» Assignment
Search the data for the word "Strisovsky" and copy every line that contains it.

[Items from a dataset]
pH optimum in Mus musculus: 8-9.5 [Strisovsky 2003]; 8.1 (assay at) [Baumgart 2007]; 7.7 (assay at) [Mustafa 2007]; 8 (assay at) [Hoffman 2009b, Uda 2017, Ito 2016]
pH range in Mus musculus: 6.5 (negligible activity below) [Strisovsky 2003]
Temperature optimum in Mus musculus: 37 °C (assay at) [Baumgart 2007, Mustafa 2007, Hoffman 2009b, Ito 2016]; 30 °C (assay at) [Uda 2017]
Cloning in Mus musculus: expression of untagged and of N-terminally His6-tagged and C-terminally FLAG-tagged enzyme in COS-7 cells, co-expression with glutamate receptor interacting protein or FLAG-tagged glutamate receptor interacting protein domain PDZ6 [Baumgart 2007]; quantitative expression analysis [Dun 2007b]; expression of His6-tagged wild-type and mutant enzymes in Escherichia coli strain BL21(DE3) [Mustafa 2007]; enzyme expression in Escherichia coli strain MC1061 [Hoffman 2009b]; HEK293 cells transfected with wild-type enzyme and metabotropic glutamate receptor display a 4fold increase in enzyme activity upon treatment with the metabotropic glutamate receptor agonist dihydroxyphenylglycine [Mustafa 2009]; expression of GST-tagged fusion protein containing amino acid residue 150-190 of the mouse enzyme, expression of His-tagged enzyme in Cavia porcellus and Oryctolagus cuniculus, quantitative real-time PCR enzyme expression analysis [Inoue 2014]; gene SRR, sequence comparisons and phylogenetic tree [Uda 2017]; recombinant expression of His-tagged wild-type and mutant enzymes in HEK-293T cells [Talukdar 2017]; gene Srr, recombinant expression of wild-type and mutant enzymes in Rattus norvegicus PC-12 cells, recombinant expression of N-terminally His-tagged wild-type and mutant enzymes in Escherichia coli strain BL21(DE3). SRR-overexpressing PC-12 cells produce endogenous D-Asp and D-Ser [Ito 2016]
Purification in Mus musculus: recombinant enzyme expressed in insect cells [Strisovsky 2003]; both isoforms A and B [Neidle 2002]; recombinant His6-tagged wild-type and mutant enzymes from Escherichia coli strain BL21(DE3) using Talon resin chromatography [Mustafa 2007]; recombinant enzyme from Escherichia coli strain MC1061 by hydrophobic interaction and anion exchange chromatography, followed by ATP affinity chromatography and dialysis [Hoffman 2009b]; recombinant His-tagged wild-type and mutant enzymes from Escherichia coli strain BL21(DE3) by nickel affinity chromatography and dialysis [Ito 2016]
Application in Mus musculus: medicine (serine racemase is the major enzyme for D-serine production in the brain, D-serine is the predominant endogenous coagonist of the NMDA receptor in the forebrain, and D-serine may be involved in controlling the extent of NMDA receptor-mediated neurotoxic insults observed in disorders including Alzheimer's disease.) [Inoue 2008]; medicine (targeted disruption of serine racemase results in profoundly altered glutamatergic neurotransmission and subtle but significant behavioral abnormailites that reflect hyperactivity and impaired spatial memory, and that are consistent with elevated anxiety) [Basu 2008]
Names used in Mus musculus: SRR [Labrie 2009, Hoffman 2009b, Horio 2012, Uda 2017, Ito 2016]; SerR [Uda 2017]; cf. EC 5.1.1.13 [Ito 2016]

Protein in Homo sapiens: SRR (Q9GZT4) [Xia 2004, De Miranda 2000, Wu 2007, Smith 2010, Wang 2012, Bruno 2016, Nitoker 2015, Marchesani 2018, Mori 2014, Takahara 2017, Vorlova 2015, Canu 2014, Katane 2016]; studied in [Shoji 2006, Verrall 2007, Steffek 2006, Hoffman 2009a, Hoffman 2010, Nagayoshi 2009, Wang 2011, Balu 2014, Marchetti 2013, Campanini 2013, Ohide 2011]; bifunctional enzyme, racemization of serine and elimination of L-serine and L-serine-O-sulfate to form pyruvate [Nagayoshi 2005]; different SRR genetic variants [Labrie 2009]
Reaction and mechanism in Homo sapiens: L-serine = D-serine (racemase and dehydratase reaction mechanism of serine racemase, overview) [Smith 2010]; L-serine = D-serine (L-serine forms Schiff base with the cofactor pyridoxal 5'-phosphate, the free (non-pyridoxal 5'-phosphate cofactor binding) amino group of K56 is in the vicinity of the hydrogen on the Calpha atom, allowing the side chain of K56 to extract the proton away from the Ca atom and form a planar intermediate. the hydroxyl group of S84, on the re-face of this planar intermediate, donates its hydrogen to the Calpha atom of the intermediate resulting in the formation of D-serine. The subsequent attack of K56 on the cofactor forms the Schiff base and releases D-serine as the product. If the starting substrate is D-serine, S84 is likely to be protonated, favoring the extraction of hydrogen from the Calpha atom of pyridoxal 5'-phosphate-D-serine. The resulting planar intermediate allows K56 amino group to provide a proton from the si-face, restoring the L-serine intermediate. As a result, K56 reacts with pyridoxal 5'-phosphate to form the Schiff base and releases the L-serine as the final product. Catalytic mechanism, overview) [Wang 2012]; L-serine = D-serine (analysis of the catalytic reaction mechanism and intermediate stabilization in mammalian serine racemase using multiscale quantum-classical simulations, hybrid quantum mechanics/molecular mechanics molecular dynamics simulations in conjunction with umbrella sampling are performed, overview. The unprotonated pyridoxal 5'-phosphate-substrate intermediate is stabilized mostly due to solvation effects contributed by water molecules and active-site residues, as well as long-range electrostatic interactions with the enzyme environment) [Nitoker 2015]; L-serine = D-serine (reaction mechanism, the enzyme catalyzes the racemization of serine, but also the alpha,beta-elimination of serine forming pyruvate. Mechanicistically, the racemization and alpha,beta-elimination reactions share the same intermediate, represented by a resonance-stabilized carbanion. The intermediate forms a partition between the two pathways. L-Serine binds to pyridoxal 5'-phosphate, yielding an external aldimine intermediate, followed by the abstraction of the alpha-proton by Lys56 and formation of a planar resonance-stabilized carbanion. At this point, protonation in the opposite side of the carbanion intermediate (mediated by the Ser84-OH group) generates D-serine. Since the proton abstraction and the reprotonation steps are performed by different residues (Lys56 and Ser84) that work as acid/base catalysts, serine racemase racemization is consistent with a two-base mechanism) [Canu 2014]
Natural substrates and products in Homo sapiens: L-serine -> D-serine [Wu 2007, Hoffman 2010, Wang 2011, Balu 2014, Campanini 2013, Ohide 2011, Wang 2012]; L-serine -> D-serine (D-serine is an N-methyl-d-aspartate receptor co-agonist, synthesized by serine racemase and degraded by d-amino acid oxidase) [Verrall 2007]; L-serine -> D-serine (the astrocytic enzyme synthesizes the N-methyl-D-aspartate receptor coagonist D-serine, and is involved in development of schizophrenia and glutamatergic dysfunction, astrocytes may play a direct role in N-methyl-D-aspartate receptor dysfunction in schizophrenia, overview) [Steffek 2006]; L-serine -> D-serine (product: D-serine is an important modulator of the N-methyl-D-aspartate receptor function) [Labrie 2009]; L-serine <=> D-serine [Smith 2010, Marchetti 2013, Bruno 2016, Nitoker 2015, Marchesani 2018, Mori 2014, Takahara 2017, Vorlova 2015, Canu 2014, Katane 2016]; serine racemase is the pyridoxal 5'-phosphate-dependent enzyme that catalyzes L-serine racemisation to D-serine, and L- and D-serine beta-elimination in mammalian brain [Campanini 2013]; the enzyme binds to the glutamate receptor interacting protein, to protein interacting with C kinase 1, and Golgi-localized protein Golga 3 [Ohide 2011]
Substrates and products in Homo sapiens: L-serine -> D-serine [Xia 2004, De Miranda 2000, Verrall 2007, Steffek 2006, Labrie 2009, Nagayoshi 2009]; specific for L-serine [De Miranda 2000]; L-serine -> pyruvate + NH3 (elimination reaction) [Nagayoshi 2005]; L-serine <=> D-serine (racemization reaction) [Nagayoshi 2005]; L-serine-O-sulfate -> O-sulfopyruvate + NH3 (elimination reaction) [Nagayoshi 2005]; L-serine <=> D-serine [Hoffman 2009a]; enzyme additionally catalyzes elimination reaction of D-/L-serine and of L-serine-O-sulfate [Hoffman 2009a]; L-serine -> D-serine (enzyme residues S84 and P111 are crucial for enzyme activity) [Hoffman 2010]; the enzyme also performs an elimination reaction [Nagayoshi 2009]; D-serine <=> L-serine [Marchetti 2013]; analysis of enzyme-substrate-cofactor interactions in the active site, overview [Nitoker 2015]; reactions catalyzed by serine racemase are racemization and alpha,beta-elimination, mechanisms, overview [Canu 2014]; L-alanine <=> D-alanine (very low activity) [Katane 2016]; L-aspartate <=> D-aspartate (low activity) [Katane 2016]; L-threo-3-hydroxyaspartate <=> D-threo-3-hydroxyaspartate (i.e. L-THA, Ser racemase shows activity toward D,L-THA and L-THA. D-THA cannot act as a substrate and/or inhibitor for the enzyme. The highest level of activity is detected with L-THA) [Katane 2016]; the recombinant enzyme expressed in Escherichia coli exhibits Ser racemase activity in addition to low, but detectable, Asp and Ala racemase activities in vitro. T01H8.2 shows dehydratase activity toward several hydroxyamino acids in addition to racemase activity. Substrate specificity, overview. No activity on L-Glu [Katane 2016]; rac-threo-3-hydroxyaspartate -> D-threo-3-hydroxyaspartate (i.e. L-THA, Ser racemase shows activity toward D,L-THA and L-THA. D-THA cannot act as a substrate and/or inhibitor for the enzyme. The highest level of activity is detected with L-THA) [Katane 2016]
Cofactors in Homo sapiens: pyridoxal 5'-phosphate (consensus sequence in protein) [Xia 2004]; pyridoxal 5'-phosphate [De Miranda 2000, Bruno 2016, Nitoker 2015, Marchesani 2018, Mori 2014, Vorlova 2015, Canu 2014, Katane 2016]; pyridoxal 5'-phosphate (dependent on) [Hoffman 2010, Marchetti 2013, Campanini 2013, Wang 2012]; pyridoxal 5'-phosphate (dependent on, binding site structure, overview) [Smith 2010]; pyridoxal 5'-phosphate (dependent on, prosthetic group) [Ohide 2011]
Metals and ions in Homo sapiens: Mg2+ (enzyme residues C217 and K221 are important for Mg2+ binding and enzyme stability) [Hoffman 2010]; Mg2+ (activates) [Smith 2010, Katane 2016]; Ca2+ (stimulation 5-7fold of the enzyme's elimination and racemization activities) [Nagayoshi 2009]; Mg2+ (stimulation 5-7fold of the enzyme's elimination and racemization activities) [Nagayoshi 2009]; Mn2+ (stimulation 5-7fold of the enzyme's elimination and racemization activities) [Nagayoshi 2009]; the enzyme is activated by divalent cations [Ohide 2011]; Mg2+ (required) [Marchesani 2018]; Ca2+ (activates) [Canu 2014]; Mg2+ (activates the enzyme independently from ATP, the effect due to divalent ion and ATP is additive) [Canu 2014]; Mg2+ or Ca2+ cations interact with similar affinity to a specific site of the enzyme, the formers might represent the physiological ligand since the free Mg2+ concentration in the cells is several orders of magnitude higher than the Ca2+ concentration. The racemase activity is independently stimulated by both Mg2+ and ATP [Canu 2014]
Busulfan
Danio rerio, Comparative Toxicogenomics Database, MeSH D002066

Effects on cell and tissue processes:
- Busulfan results in decreased notochord morphogenesis, in Notochord (PMID 24136191)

» Exercise response
pH optimum in Mus musculus: 8-9.5 [Strisovsky 2003]; 8.1 (assay at) [Baumgart 2007]; 7.7 (assay at) [Mustafa 2007]; 8 (assay at) [Hoffman 2009b, Uda 2017, Ito 2016]
pH range in Mus musculus: 6.5 (negligible activity below) [Strisovsky 2003]
Purification in Mus musculus: recombinant enzyme expressed in insect cells [Strisovsky 2003]; both isoforms A and B [Neidle 2002]; recombinant His6-tagged wild-type and mutant enzymes from Escherichia coli strain BL21(DE3) using Talon resin chromatography [Mustafa 2007]; recombinant enzyme from Escherichia coli strain MC1061 by hydrophobic interaction and anion exchange chromatography, followed by ATP affinity chromatography and dialysis [Hoffman 2009b]; recombinant His-tagged wild-type and mutant enzymes from Escherichia coli strain BL21(DE3) by nickel affinity chromatography and dialysis [Ito 2016]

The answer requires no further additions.